A review of the current evidence on the sensitivity and specificity of the Ipswich touch test for the screening of loss of protective sensation in patients with diabetes mellitus

Diabetol Int. 2020 Jun 29;12(2):145-150. doi: 10.1007/s13340-020-00451-9. eCollection 2021 Apr.

Abstract

Aims: To evaluate the sensitivity and specificity of the Ipswich touch test for the screening of loss of protective sensation in patients with diabetes mellitus based on the current literature.

Methods: Three electronic databases were searched for eligible studies that investigated the sensitivity and specificity of the Ipswich touch test. Methodological quality was assessed using the QUADAS-2 tool.

Results: Five studies that reported the sensitivity and specificity of the Ipswich touch test were included. When compared to the 10 g monofilament, the sensitivity ranges from 51 to 83.3% and the specificity ranges from 96.4 to 98%. When compared to the vibration perception test ≥25 V, Ipswich touch test sensitivity ranges from 76 to 100% and specificity ranges from 90 to 96.6%.

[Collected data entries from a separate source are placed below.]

Organism: Xenopus tropicalis
Source: Gene Ontology annotations
Aspect: molecular function
Evidence codes: IBA biological aspect of ancestor; IEA electronic annotation

Genes annotated directly (2):
- cbr4 (carbonyl reductase 4): enables, IBA
- hsd17b8 (hydroxysteroid (17-beta) dehydrogenase 8): enables, IBA

Genes annotated directly: enables, IEA (5):
aoc1 aoc2 aoc3 ndufs2 ndufs7

Further genes annotated to more specific terms (5):
sdhd, coq10b, coq10a, mt-nd4, sdhb

GO term: quinone binding
Binding to a quinone, any member of a class of diketones derivable from aromatic compounds by conversion of two CH groups into CO groups with any necessary rearrangement of double bonds.
Identifier: GO:0048038
Parent terms: is a small molecule binding
Child terms with annotated genes: ubiquinone binding (5)
Disease: primary ciliary dyskinesia
Species: Saccharomyces cerevisiae S288C
Database: Alliance of Genome Resources disease annotations
Description: A ciliopathy that is characterized by impaired function of the cilia lining the respiratory tract (lower and upper, sinuses, Eustachian tube, middle ear) and fallopian tube.
Identifier: DOID:9562
Synonyms: immotile ciliary syndrome
Parent terms: is a Ciliary Motility Disorders
Child terms with annotated genes: Kartagener syndrome (3); primary ciliary dyskinesia 34 (1); primary ciliary dyskinesia 43 (1)
Evidence codes: IEA electronic annotation

Associated genes (4):
- APL1 (Apl1p): implicated via orthology, IEA based on Ap1b1 (Mmu)
- KEX2 (kexin KEX2): implicated via orthology, IEA based on Pcsk5 (Mmu)
- APL2 (Apl2p): implicated via orthology, IEA based on Ap1b1 (Mmu)
- TUB2 (beta-tubulin): implicated via orthology, IEA based on Tubb4b (Mmu)

Further genes annotated to more specific terms (2):
HCM1, SIS1
hsa-miR-490-3p, hsa-miR-4477b, hsa-miR-6778-5p, hsa-miR-548z, hsa-miR-548au-5p, hsa-miR-4691-3p, hsa-miR-3189-3p, hsa-miR-642a-5p, hsa-miR-515-5p, hsa-miR-6729-5p, hsa-miR-454-3p, hsa-miR-5690, hsa-miR-6883-3p, hsa-miR-6856-5p, hsa-miR-6738-3p, hsa-miR-583, hsa-miR-4436a, hsa-miR-106b-5p, hsa-miR-4764-5p, hsa-miR-4266, hsa-miR-22-5p, hsa-miR-5696, hsa-miR-6076, hsa-miR-5587-5p, hsa-miR-1233-3p,
hsa-miR-1321, hsa-miR-505-3p, hsa-miR-4765, hsa-miR-580-3p, hsa-miR-6887-5p, hsa-miR-8055, hsa-miR-4645-3p, hsa-miR-1281, hsa-miR-661, hsa-miR-3689e, hsa-miR-361-5p, hsa-miR-181d-5p, hsa-miR-5787, hsa-miR-6716-5p, hsa-miR-6761-5p, hsa-miR-3182, hsa-miR-136-5p, hsa-miR-6739-3p, hsa-miR-3973, hsa-miR-3661, hsa-miR-4643, hsa-miR-495-5p, hsa-miR-373-3p, hsa-miR-6810-3p, hsa-miR-5692b,
hsa-miR-3686, hsa-miR-6887-3p, hsa-miR-148b-5p, hsa-miR-190b-5p, hsa-miR-1238-5p, hsa-miR-192-5p, hsa-miR-548av-3p, hsa-miR-26a-5p, hsa-miR-141-5p, hsa-miR-25-5p, hsa-miR-4791, hsa-miR-6737-5p, hsa-miR-4786-5p, hsa-miR-1273h-5p, hsa-miR-4743-3p, hsa-miR-4692, hsa-miR-5589-5p, hsa-miR-484, hsa-miR-4659b-3p, hsa-miR-218-2-3p, hsa-miR-5582-3p, hsa-miR-6745, hsa-miR-208b-5p, hsa-miR-518f-3p, hsa-miR-454-5p,
hsa-miR-3663-5p, hsa-miR-2116-5p, hsa-miR-1296-5p, hsa-miR-6877-3p, hsa-miR-1267, hsa-let-7f-1-3p, hsa-miR-194-3p, hsa-miR-5698, hsa-miR-6871-3p, hsa-miR-7854-3p, hsa-miR-521, hsa-miR-5195-5p, hsa-miR-153-5p, hsa-miR-5697, hsa-miR-3150b-3p, hsa-miR-3612, hsa-let-7c-5p, hsa-miR-1178-5p, hsa-miR-764, hsa-miR-6873-3p, hsa-miR-153-3p, hsa-miR-203a-5p, hsa-miR-4748, hsa-miR-4774-3p, hsa-miR-374a-3p,
hsa-miR-548ag, hsa-miR-128-3p, hsa-miR-3934-5p, hsa-miR-200a-5p, hsa-miR-379-3p, hsa-miR-7111-5p, hsa-miR-4725-3p, hsa-miR-609, hsa-miR-6849-3p, hsa-miR-4464, hsa-miR-138-2-3p, hsa-miR-4513, hsa-miR-2278, hsa-miR-520c-3p, hsa-miR-3926, hsa-miR-197-3p, hsa-miR-4280, hsa-miR-376c-3p, hsa-miR-32-3p, hsa-miR-4770, hsa-miR-657, hsa-miR-6893-3p, hsa-miR-6128, hsa-miR-4705, hsa-miR-548g-5p,
hsa-miR-5588-3p, hsa-miR-6884-5p, hsa-miR-93-5p, hsa-miR-34b-5p, hsa-miR-548i, hsa-miR-384, hsa-miR-200c-5p, hsa-miR-330-3p, hsa-miR-20a-3p, hsa-miR-208a-5p, hsa-miR-6831-5p, hsa-miR-3666, hsa-miR-300, hsa-miR-3652, hsa-miR-449b-3p, hsa-miR-924, hsa-miR-3919, hsa-miR-532-5p, hsa-miR-522-3p, hsa-miR-6765-5p, hsa-miR-133b, hsa-miR-573, hsa-miR-492, hsa-miR-382-3p, hsa-miR-363-3p,
hsa-let-7i-5p, hsa-miR-7156-5p, hsa-miR-3122, hsa-miR-5194, hsa-miR-1228-3p, hsa-miR-5001-3p, hsa-miR-5688, hsa-miR-133a-3p, hsa-miR-3131, hsa-miR-6793-5p, hsa-miR-138-1-3p, hsa-miR-3074-5p, hsa-miR-1298-3p, hsa-miR-526b-3p, hsa-miR-6074, hsa-miR-324-5p, hsa-miR-4486, hsa-miR-5590-3p, hsa-miR-6806-5p, hsa-miR-3148, hsa-miR-369-3p, hsa-miR-150-5p, hsa-miR-4438, hsa-miR-6502-3p, hsa-miR-1270,
hsa-miR-574-5p, hsa-miR-20b-3p, hsa-miR-3529-5p, hsa-miR-6827-5p, hsa-miR-6715a-3p, hsa-miR-92a-3p, hsa-miR-6750-3p, hsa-miR-519e-5p, hsa-miR-33a-3p, hsa-miR-2110, hsa-miR-7-1-3p, hsa-miR-552-5p, hsa-miR-1205, hsa-miR-6842-3p, hsa-miR-548k, hsa-miR-4776-3p, hsa-miR-548an, hsa-miR-4695-5p, hsa-miR-3168, hsa-miR-7703, hsa-miR-135b-5p, hsa-miR-584-5p, hsa-miR-1277-5p, hsa-miR-518a-5p, hsa-miR-548x-5p,
hsa-miR-196a-5p, hsa-miR-205-5p, hsa-miR-6874-3p, hsa-miR-486-5p, hsa-miR-203b-3p, hsa-miR-6812-5p, hsa-miR-452-5p, hsa-miR-198, hsa-miR-208a-3p, hsa-miR-4753-3p, hsa-miR-4769-5p, hsa-miR-5089-5p, hsa-miR-6500-3p, hsa-miR-548h-3p, hsa-miR-3619-5p, hsa-miR-34c-5p, hsa-miR-181c-5p, hsa-miR-4658, hsa-miR-615-5p, hsa-miR-4722-3p, hsa-miR-5699-3p, hsa-miR-6880-5p, hsa-miR-2909, hsa-miR-3912-5p, hsa-miR-18a-5p,
hsa-miR-6079, hsa-miR-4476, hsa-miR-4520-3p, hsa-miR-1976, hsa-miR-487a-5p, hsa-miR-549a-3p, hsa-miR-4517, hsa-miR-4521, hsa-miR-758-5p, hsa-miR-7162-5p, hsa-miR-329-5p, hsa-miR-744-5p, hsa-miR-191-5p, hsa-miR-596, hsa-miR-3938, hsa-miR-5000-3p, hsa-miR-1253, hsa-miR-1305, hsa-miR-510-3p, hsa-miR-6748-3p, hsa-miR-208b-3p, hsa-miR-6779-5p, hsa-miR-5008-5p, hsa-miR-3614-5p, hsa-miR-4456,
hsa-miR-4728-5p, hsa-miR-6890-3p, hsa-miR-7113-3p, hsa-miR-548q, hsa-miR-6501-5p, hsa-miR-4424, hsa-miR-6842-5p, hsa-miR-30a-3p, hsa-miR-6776-5p, hsa-miR-548c-3p, hsa-miR-4274, hsa-miR-143-3p, hsa-miR-3663-3p, hsa-miR-29b-2-5p, hsa-miR-1228-5p, hsa-miR-1179, hsa-miR-124-3p, hsa-miR-4282, hsa-miR-5572, hsa-miR-887-5p, hsa-miR-4665-5p, hsa-miR-7114-5p, hsa-miR-297, hsa-miR-655-5p, hsa-miR-9-3p,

Conclusions: The Ipswich touch test has a high specificity in screening for loss of protective sensation in the feet of patients with diabetes mellitus. It is a useful test to be included in diabetic foot screenings, especially when other sensory tools are not available. However, more rigorous studies need to be conducted as there is currently only a limited pool of research evidence to substantiate it as a screening tool for loss of protective sensation in the diabetic foot.

Keywords: Diabetic foot screening; Diabetic peripheral neuropathy; Ipswich touch test; Loss of protective sensation; Sensitivity and specificity.